## Task to complete
Below are lines of data, and only some are wanted. Please repeat exactly those from the line that has "# Cardiolipin Biosynthesis" through the line that has "4. PA(i-14:0/i-13:0) +".

Dataset excerpts
>>

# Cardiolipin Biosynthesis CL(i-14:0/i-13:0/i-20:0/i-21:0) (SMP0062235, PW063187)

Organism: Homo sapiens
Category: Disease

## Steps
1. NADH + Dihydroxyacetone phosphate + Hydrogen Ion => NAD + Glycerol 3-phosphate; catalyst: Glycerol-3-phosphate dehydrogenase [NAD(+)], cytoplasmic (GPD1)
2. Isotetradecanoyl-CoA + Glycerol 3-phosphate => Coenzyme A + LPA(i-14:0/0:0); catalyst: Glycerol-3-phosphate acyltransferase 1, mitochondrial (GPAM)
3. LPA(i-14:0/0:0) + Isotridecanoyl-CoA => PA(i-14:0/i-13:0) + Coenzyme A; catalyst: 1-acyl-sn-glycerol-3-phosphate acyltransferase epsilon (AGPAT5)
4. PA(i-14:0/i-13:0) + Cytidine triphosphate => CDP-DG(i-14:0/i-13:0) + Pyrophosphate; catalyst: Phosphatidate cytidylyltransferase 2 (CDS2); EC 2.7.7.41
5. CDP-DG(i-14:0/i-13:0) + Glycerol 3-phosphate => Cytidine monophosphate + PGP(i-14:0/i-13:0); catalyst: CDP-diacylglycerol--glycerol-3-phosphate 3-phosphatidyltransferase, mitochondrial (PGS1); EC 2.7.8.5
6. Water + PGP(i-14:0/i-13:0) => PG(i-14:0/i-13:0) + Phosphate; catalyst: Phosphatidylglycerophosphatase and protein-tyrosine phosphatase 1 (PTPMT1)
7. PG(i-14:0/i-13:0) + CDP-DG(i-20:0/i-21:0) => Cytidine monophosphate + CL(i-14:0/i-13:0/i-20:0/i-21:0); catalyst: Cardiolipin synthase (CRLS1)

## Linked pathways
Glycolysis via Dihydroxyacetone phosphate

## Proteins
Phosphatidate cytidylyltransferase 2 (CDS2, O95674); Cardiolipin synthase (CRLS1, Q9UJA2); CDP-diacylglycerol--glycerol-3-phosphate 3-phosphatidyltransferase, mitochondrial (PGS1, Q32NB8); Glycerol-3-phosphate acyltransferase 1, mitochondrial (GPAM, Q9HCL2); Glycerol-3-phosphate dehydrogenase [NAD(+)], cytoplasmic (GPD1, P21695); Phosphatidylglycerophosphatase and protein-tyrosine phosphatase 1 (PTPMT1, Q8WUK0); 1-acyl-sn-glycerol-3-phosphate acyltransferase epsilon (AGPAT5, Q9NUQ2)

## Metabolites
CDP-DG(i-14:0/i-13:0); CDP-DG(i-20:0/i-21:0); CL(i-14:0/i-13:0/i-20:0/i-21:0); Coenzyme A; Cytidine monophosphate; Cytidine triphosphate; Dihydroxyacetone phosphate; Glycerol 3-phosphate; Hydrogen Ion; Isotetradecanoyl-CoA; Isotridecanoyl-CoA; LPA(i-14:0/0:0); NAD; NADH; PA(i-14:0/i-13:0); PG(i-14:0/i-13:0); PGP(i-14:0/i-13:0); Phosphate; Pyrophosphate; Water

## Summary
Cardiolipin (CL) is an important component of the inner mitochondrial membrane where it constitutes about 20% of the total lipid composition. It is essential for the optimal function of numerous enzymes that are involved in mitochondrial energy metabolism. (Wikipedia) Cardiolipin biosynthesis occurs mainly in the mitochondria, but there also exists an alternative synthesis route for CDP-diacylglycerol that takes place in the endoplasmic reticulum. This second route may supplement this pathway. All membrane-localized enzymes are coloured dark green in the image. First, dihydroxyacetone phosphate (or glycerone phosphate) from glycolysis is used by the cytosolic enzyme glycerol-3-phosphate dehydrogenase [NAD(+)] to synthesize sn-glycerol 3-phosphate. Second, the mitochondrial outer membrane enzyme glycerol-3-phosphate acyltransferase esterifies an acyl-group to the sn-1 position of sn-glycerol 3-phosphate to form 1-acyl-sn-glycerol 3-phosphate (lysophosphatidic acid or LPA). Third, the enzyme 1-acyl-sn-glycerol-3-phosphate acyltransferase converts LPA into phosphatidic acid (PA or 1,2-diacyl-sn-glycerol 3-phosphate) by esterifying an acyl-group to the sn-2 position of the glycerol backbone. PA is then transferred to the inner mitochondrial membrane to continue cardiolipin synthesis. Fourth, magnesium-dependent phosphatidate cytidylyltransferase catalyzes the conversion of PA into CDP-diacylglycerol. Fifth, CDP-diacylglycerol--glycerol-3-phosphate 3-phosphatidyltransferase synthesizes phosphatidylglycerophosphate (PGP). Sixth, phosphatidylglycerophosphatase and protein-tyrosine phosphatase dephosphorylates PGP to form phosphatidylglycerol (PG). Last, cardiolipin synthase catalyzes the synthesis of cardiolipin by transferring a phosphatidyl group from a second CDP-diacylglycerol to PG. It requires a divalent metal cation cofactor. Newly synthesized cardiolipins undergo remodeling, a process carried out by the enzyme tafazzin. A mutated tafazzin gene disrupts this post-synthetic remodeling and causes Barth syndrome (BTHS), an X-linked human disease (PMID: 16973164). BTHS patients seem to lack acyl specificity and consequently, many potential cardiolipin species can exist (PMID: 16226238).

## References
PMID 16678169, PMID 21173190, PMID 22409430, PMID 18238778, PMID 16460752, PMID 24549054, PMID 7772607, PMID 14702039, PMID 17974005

<<
>>

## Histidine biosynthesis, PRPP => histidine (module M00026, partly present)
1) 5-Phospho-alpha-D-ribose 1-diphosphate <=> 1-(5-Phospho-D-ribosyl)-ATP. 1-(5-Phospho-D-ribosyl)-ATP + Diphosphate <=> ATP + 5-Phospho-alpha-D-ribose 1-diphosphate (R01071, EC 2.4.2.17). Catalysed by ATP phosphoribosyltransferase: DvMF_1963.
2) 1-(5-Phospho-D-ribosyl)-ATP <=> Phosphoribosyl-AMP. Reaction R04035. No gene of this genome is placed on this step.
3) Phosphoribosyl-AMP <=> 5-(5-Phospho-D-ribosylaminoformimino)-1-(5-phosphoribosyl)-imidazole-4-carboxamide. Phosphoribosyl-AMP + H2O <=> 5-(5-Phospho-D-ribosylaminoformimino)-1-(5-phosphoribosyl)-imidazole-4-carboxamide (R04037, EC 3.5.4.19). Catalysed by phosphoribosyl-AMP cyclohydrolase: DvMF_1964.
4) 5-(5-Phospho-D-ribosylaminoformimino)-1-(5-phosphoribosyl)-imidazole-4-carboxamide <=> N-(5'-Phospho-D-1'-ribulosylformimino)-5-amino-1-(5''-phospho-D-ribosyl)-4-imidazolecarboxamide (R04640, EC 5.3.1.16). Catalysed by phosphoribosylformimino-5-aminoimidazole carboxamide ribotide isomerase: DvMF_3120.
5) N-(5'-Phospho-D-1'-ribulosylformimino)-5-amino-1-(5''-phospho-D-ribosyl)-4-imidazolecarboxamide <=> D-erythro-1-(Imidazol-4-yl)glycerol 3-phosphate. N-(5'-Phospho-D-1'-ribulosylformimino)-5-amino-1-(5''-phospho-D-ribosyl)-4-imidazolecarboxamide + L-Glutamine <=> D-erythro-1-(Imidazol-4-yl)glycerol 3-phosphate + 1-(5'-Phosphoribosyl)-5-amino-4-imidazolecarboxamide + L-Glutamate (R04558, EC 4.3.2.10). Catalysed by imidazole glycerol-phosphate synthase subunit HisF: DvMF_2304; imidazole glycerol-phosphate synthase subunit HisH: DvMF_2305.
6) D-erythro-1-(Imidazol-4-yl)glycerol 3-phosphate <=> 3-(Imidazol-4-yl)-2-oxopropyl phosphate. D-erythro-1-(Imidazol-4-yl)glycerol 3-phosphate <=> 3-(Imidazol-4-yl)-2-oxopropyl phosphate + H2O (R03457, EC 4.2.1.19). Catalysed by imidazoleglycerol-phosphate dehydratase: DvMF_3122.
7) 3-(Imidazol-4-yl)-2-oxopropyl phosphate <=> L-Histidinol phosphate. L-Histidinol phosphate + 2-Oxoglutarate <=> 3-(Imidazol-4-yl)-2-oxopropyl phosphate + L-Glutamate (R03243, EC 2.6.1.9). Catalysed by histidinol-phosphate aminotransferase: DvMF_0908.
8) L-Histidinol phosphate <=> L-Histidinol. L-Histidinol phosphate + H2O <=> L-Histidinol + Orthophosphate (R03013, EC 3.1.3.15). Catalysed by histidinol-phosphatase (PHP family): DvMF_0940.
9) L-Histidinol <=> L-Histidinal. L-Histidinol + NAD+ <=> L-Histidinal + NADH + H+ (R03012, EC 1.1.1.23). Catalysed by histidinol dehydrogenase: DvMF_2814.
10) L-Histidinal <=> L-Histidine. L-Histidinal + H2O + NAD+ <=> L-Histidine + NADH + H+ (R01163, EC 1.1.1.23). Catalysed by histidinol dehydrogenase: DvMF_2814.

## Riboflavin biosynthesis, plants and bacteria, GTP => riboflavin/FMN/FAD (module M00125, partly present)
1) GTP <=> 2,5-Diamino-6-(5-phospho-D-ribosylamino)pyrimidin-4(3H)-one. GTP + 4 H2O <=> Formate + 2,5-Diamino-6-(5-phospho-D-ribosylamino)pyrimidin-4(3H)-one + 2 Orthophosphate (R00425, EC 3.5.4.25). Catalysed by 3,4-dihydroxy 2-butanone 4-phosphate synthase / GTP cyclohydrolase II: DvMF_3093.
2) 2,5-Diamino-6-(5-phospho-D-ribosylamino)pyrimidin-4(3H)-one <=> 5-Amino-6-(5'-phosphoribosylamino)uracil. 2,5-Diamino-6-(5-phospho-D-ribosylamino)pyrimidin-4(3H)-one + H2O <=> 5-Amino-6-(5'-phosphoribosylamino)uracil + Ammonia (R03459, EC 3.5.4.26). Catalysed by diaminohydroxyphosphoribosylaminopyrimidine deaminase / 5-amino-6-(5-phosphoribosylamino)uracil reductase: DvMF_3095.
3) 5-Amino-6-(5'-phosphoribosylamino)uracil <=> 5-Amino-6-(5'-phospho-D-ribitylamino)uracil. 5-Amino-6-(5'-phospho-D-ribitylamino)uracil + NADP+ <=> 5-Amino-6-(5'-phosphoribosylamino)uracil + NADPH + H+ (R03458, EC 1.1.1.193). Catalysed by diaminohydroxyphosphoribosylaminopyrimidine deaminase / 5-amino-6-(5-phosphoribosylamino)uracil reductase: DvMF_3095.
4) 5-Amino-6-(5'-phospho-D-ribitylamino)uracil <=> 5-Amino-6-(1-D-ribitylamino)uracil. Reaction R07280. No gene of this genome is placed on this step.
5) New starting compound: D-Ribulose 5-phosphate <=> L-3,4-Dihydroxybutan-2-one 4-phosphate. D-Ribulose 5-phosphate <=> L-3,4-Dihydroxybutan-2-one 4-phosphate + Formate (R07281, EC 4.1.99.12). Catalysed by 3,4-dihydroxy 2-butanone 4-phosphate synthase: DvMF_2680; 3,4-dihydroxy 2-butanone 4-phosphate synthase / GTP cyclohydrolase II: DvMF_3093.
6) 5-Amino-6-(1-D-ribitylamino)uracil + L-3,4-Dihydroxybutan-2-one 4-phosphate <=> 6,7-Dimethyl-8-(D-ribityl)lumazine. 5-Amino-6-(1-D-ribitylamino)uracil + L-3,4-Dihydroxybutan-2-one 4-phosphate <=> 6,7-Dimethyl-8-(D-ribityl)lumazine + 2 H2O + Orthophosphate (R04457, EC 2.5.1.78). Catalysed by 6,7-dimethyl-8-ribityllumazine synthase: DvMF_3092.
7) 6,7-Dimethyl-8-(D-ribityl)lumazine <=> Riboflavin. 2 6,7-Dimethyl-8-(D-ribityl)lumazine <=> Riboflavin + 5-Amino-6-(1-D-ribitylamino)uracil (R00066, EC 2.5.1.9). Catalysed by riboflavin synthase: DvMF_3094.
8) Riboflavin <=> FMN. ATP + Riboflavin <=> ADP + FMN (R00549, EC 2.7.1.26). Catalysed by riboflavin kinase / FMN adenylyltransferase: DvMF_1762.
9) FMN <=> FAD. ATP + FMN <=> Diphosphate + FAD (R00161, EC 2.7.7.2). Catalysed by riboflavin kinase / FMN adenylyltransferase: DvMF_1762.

<<

## Exercise result
# Cardiolipin Biosynthesis CL(i-14:0/i-13:0/i-20:0/i-21:0) (SMP0062235, PW063187)

Organism: Homo sapiens
Category: Disease

## Steps
1. NADH + Dihydroxyacetone phosphate + Hydrogen Ion => NAD + Glycerol 3-phosphate; catalyst: Glycerol-3-phosphate dehydrogenase [NAD(+)], cytoplasmic (GPD1)
2. Isotetradecanoyl-CoA + Glycerol 3-phosphate => Coenzyme A + LPA(i-14:0/0:0); catalyst: Glycerol-3-phosphate acyltransferase 1, mitochondrial (GPAM)
3. LPA(i-14:0/0:0) + Isotridecanoyl-CoA => PA(i-14:0/i-13:0) + Coenzyme A; catalyst: 1-acyl-sn-glycerol-3-phosphate acyltransferase epsilon (AGPAT5)
4. PA(i-14:0/i-13:0) + Cytidine triphosphate => CDP-DG(i-14:0/i-13:0) + Pyrophosphate; catalyst: Phosphatidate cytidylyltransferase 2 (CDS2); EC 2.7.7.41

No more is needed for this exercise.